AI (LLM) progress would stop, and then everything people try to do with those last and most capable models would end up uninteresting or at least temporary. That's the world I'm calling a "dead end".
No matter how unlikely you think that is, you have to agree that it's at least possible, right?
> then everything people try to do with those last and most capable models would end up uninteresting
I believe that some of my made up examples won’t end up getting built, but my point is that there is _so much_ low hanging fruit like this.
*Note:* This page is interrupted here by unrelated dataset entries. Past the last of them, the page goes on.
Path2Models BMID000000142665: Glycerophospholipid metabolism
Organism: Escherichia coli (strain 'clone D i14')
30 reactions and 28 genes.
The model assigns no subsystems; reactions are grouped by the KEGG pathway of their KEGG reaction. Arrows are two-way because the pipeline did not curate directions.

reaction | equation | compartment | EC | gene rule | PMID
MNXR58187_i: CDP-diacylglycerol:L-serine 3-phosphatidyltransferase | H(+) + CMP + 3-sn-phosphatidyl-L-serine <=> a CDP-diacylglycerol + L-serine | intracellular | 2.7.8.8 | i14_2906 | -
MNXR5890_i: CTP:phosphatidate cytidyltransferase | H(+) + diphosphate(3-) + a CDP-diacylglycerol <=> H(+) + a 1,2-diacylglycerol-3-phosphate + CTP(3-) | intracellular | 2.7.7.41 | i14_0195 or i14_1660 | -
MNXR7806_i: acyl-CoA:1-acyl-sn-glycerol-3-phosphate 2-O-acyltransferase | a 1,2-diacylglycerol-3-phosphate + CoA <=> 1-acyl-sn-glycerol 3-phosphate + acyl-CoA | intracellular | 2.3.1.51 | i14_3450 | -
MNXR6027_i: acyl-CoA:sn-glycerol-3-phosphate 1-O-acyltransferase | CoA + 1-acyl-sn-glycerol 3-phosphate <=> acyl-CoA + sn-glycerol 3-phosphate(2-) | intracellular | 2.3.1.15 | i14_1244 or i14_3504 or i14_4596 | -
MNXR2803_i: sn-Glycero-3-phosphoethanolamine glycerophosphohydrolase | H2O + sn-glycero-3-phosphoethanolamine zwitterion <=> H(+) + ethanolamine + sn-glycerol 3-phosphate(2-) | intracellular | 3.1.4.2, 3.1.4.46 | i14_2579 or i14_3908 | -
MNXR1921_i: ethanolamine ammonia-lyase (acetaldehyde-forming) | NH4(+) + acetaldehyde <=> ethanolamine | intracellular | 4.3.1.7 | i14_2771 or i14_2772 or i14_2773 | -
MNXR57369_i: L-1-phosphatidylethanolamine:L-serine phosphatidyltransferase | ethanolamine + 3-sn-phosphatidyl-L-serine <=> sn-glycero-3-phosphoethanolamine zwitterion + L-serine | intracellular | 2.7.8.29 | i14_4755 | -
MNXR56216_i: Phosphatidylethanolamine 2-acylhydrolase | H2O + sn-glycero-3-phosphoethanolamine zwitterion <=> H(+) + fatty acid anion + 1-acyl-sn-glycero-3-phosphoethanolamine | intracellular | 3.1.1.4 | i14_4336 | -
MNXR56256_i: Phosphatidylcholine 1-acylhydrolase | H(+) + 2-acylglycerophosphocholine + fatty acid anion <=> H(+) + a 1,2-diacyl-sn-glycero-3-phosphocholine + H2O | intracellular | 3.1.1.32 | i14_4336 | -
MNXR59236_i: Phosphatidylcholine 2-acylhydrolase | H(+) + fatty acid anion + 1-acylglycerophosphocholine <=> H(+) + a 1,2-diacyl-sn-glycero-3-phosphocholine + H2O | intracellular | 3.1.1.4 | i14_4336 | -
MNXR59587_i: Phosphatidylserine 1-acylhydrolase | H2O + 3-sn-phosphatidyl-L-serine <=> 2-acyl-sn-glycero-3-phosphoserine + fatty acid anion | intracellular | 3.1.1.32 | i14_4336 | -
MNXR56235_i: Phosphatidylethanolamine 1-acylhydrolase | H2O + sn-glycero-3-phosphoethanolamine zwitterion <=> H(+) + fatty acid anion + 2-acyl-sn-glycero-3-phosphoethanolamine | intracellular | 3.1.1.32 | i14_4336 | -
MNXR56242_i: 1-Acyl-sn-glycero-3-phosphoethanolamine aldehydohydrolase | H2O + 1-acyl-sn-glycero-3-phosphoethanolamine <=> H(+) + sn-glycero-3-phosphoethanolamine zwitterion + fatty acid anion | intracellular | 3.1.1.5 | i14_4341 | -
MNXR5602_i: L-2-Lysophosphatidylethanolamine aldehydohydrolase | H2O + 2-acyl-sn-glycero-3-phosphoethanolamine <=> sn-glycero-3-phosphoethanolamine zwitterion + fatty acid anion | intracellular | 3.1.1.5 | i14_4341 | -
MNXR56382_i: R02744 | H2O + 2-acylglycerophosphocholine <=> H(+) + L-alpha-glycerophosphocholine + fatty acid anion | intracellular | 3.1.1.5 | i14_4341 | -
MNXR54747_i: 1-Acyl-sn-glycero-3-phosphocholine acylhydrolase | H2O + 1-acylglycerophosphocholine <=> L-alpha-glycerophosphocholine + fatty acid anion | intracellular | 3.1.1.4, 3.1.1.5 | i14_4341 | -
MNXR2802_i: sn-Glycero-3-phosphocholine glycerophosphohydrolase | H2O + L-alpha-glycerophosphocholine <=> H(+) + sn-glycerol 3-phosphate(2-) + choline | intracellular | 3.1.4.2, 3.1.4.46 | i14_2579 or i14_3908 | -
MNXR2438_i: sn-Glycerol-3-phosphate:NAD+ 2-oxidoreductase | H(+) + NADH(2-) + glycerone phosphate <=> sn-glycerol 3-phosphate(2-) + NAD(+) | intracellular | 1.1.1.261, 1.1.1.8, 1.1.1.94 | i14_4094 | -
MNXR2439_i: sn-Glycerol-3-phosphate:NADP+ 2-oxidoreductase | H(+) + NADPH + glycerone phosphate <=> NADP(+) + sn-glycerol 3-phosphate(2-) | intracellular | 1.1.1.261, 1.1.1.94 | i14_4094 | -
MNXR55514_i: sn-Glycerol-3-phosphate:(acceptor) 2-oxidoreductase | H(+) + sn-glycerol 3-phosphate(2-) + FAD <=> H(+) + FADH2 + glycerone phosphate | intracellular | 1.1.5.3, 1.1.99.5 | i14_2581 or i14_2582 or i14_2583 or i14_3875 | -
MNXR56093_i: Phosphatidylglycerophosphate phosphohydrolase | H2O + 3-(3-sn-phosphatidyl)-sn-glycerol 1-phosphate <=> sn-glycerol 3-phosphate(2-) + phosphate | intracellular | 3.1.3.27 | i14_0510 or i14_1577 | -
MNXR1099_i: CDP-diacylglycerol:sn-glycerol-3-phosphate 3-phosphatidyltransferase | H(+) + CMP + 3-(3-sn-phosphatidyl)-sn-glycerol 1-phosphate <=> a CDP-diacylglycerol + sn-glycerol 3-phosphate(2-) | intracellular | 2.7.8.5 | i14_2141 | -
MNXR6664_i: CDP-diacylglycerol phosphatidylhydrolase | H2O + a CDP-diacylglycerol <=> 2 H(+) + a 1,2-diacylglycerol-3-phosphate + CMP | intracellular | 3.6.1.26 | i14_4463 | -
MNXR1417_i: ATP:1,2-diacylglycerol 3-phosphotransferase | H(+) + a 1,2-diacylglycerol-3-phosphate + ADP <=> ATP + 1,2-diacyl-sn-glycerol | intracellular | 2.7.1.107 | i14_4598 | -
MNXR4097_i: 1,2-diacyl-sn-glycerol 3-phosphate phosphohydrolase | 1,2-diacyl-sn-glycerol + phosphate <=> a 1,2-diacylglycerol-3-phosphate + H2O | intracellular | 3.1.3.4, 3.1.3.81 | i14_4598 | -
MNXR61271_i: CTP:1,2-diacyl-sn-glycerol 3-phosphotransferase | H(+) + a 1,2-diacylglycerol-3-phosphate + CDP <=> 1,2-diacyl-sn-glycerol + CTP(3-) | intracellular | 2.7.1.174 | i14_4598 | -
MNXR59314_i: CDP-diacylglycerol:phosphatidylglycerol 3-phosphatidyltransferase | H(+) + CMP + a cardiolipin <=> a CDP-diacylglycerol + sn-glycerol 3-phosphate(2-) | intracellular | 2.7.8.-, 2.7.8.5 | i14_0838 or i14_1546 | -
MNXR56282_i: R07390 | alditol + a cardiolipin <=> 2 sn-glycerol 3-phosphate(2-) | intracellular | 2.7.8.- | i14_0838 or i14_1546 | -
MNXR56304_i: Phsophatidyl-L-serine carboxy-lyase | H(+) + 3-sn-phosphatidyl-L-serine <=> CO(2) + sn-glycero-3-phosphoethanolamine zwitterion | intracellular | 4.1.1.65 | i14_4755 | -
MNXR59726_i: 2-Acyl-sn-glycero-3-phosphoethanolamine O-acyltransferase | 2-acyl-sn-glycero-3-phosphoethanolamine + acyl-[acyl-carrier protein] <=> sn-glycero-3-phosphoethanolamine zwitterion + holo-[acyl-carrier protein] | intracellular | 2.3.1.40 | i14_3152 | -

Of course, anything is _possible_, but let’s talk likelihood.
In my forecast the possible worlds where progress stops and then the existing models don’t end up making anything interesting are almost exclusively scenarios like “Taiwan was invaded, TSMC fabs were destroyed, and somehow we deleted existing datacenters’ installed capacity too” or “neo-Luddites take over globally and ban GPUs”, all of this gives sub-1% likelihood.
You can imagine 5-10% likelihood worlds where the growth rate of new chips dramatically decreases for a decade due to a single black-swan event like Taiwan getting glassed, but that’s a temporary setback not a permanent blocker.
Again, I’m just looking at all the things that can obviously be built now, and just haven’t made it to the top of the list yet. I’m extremely confident that this todo list is already long enough that “this all fizzles to nothing” is basically excluded.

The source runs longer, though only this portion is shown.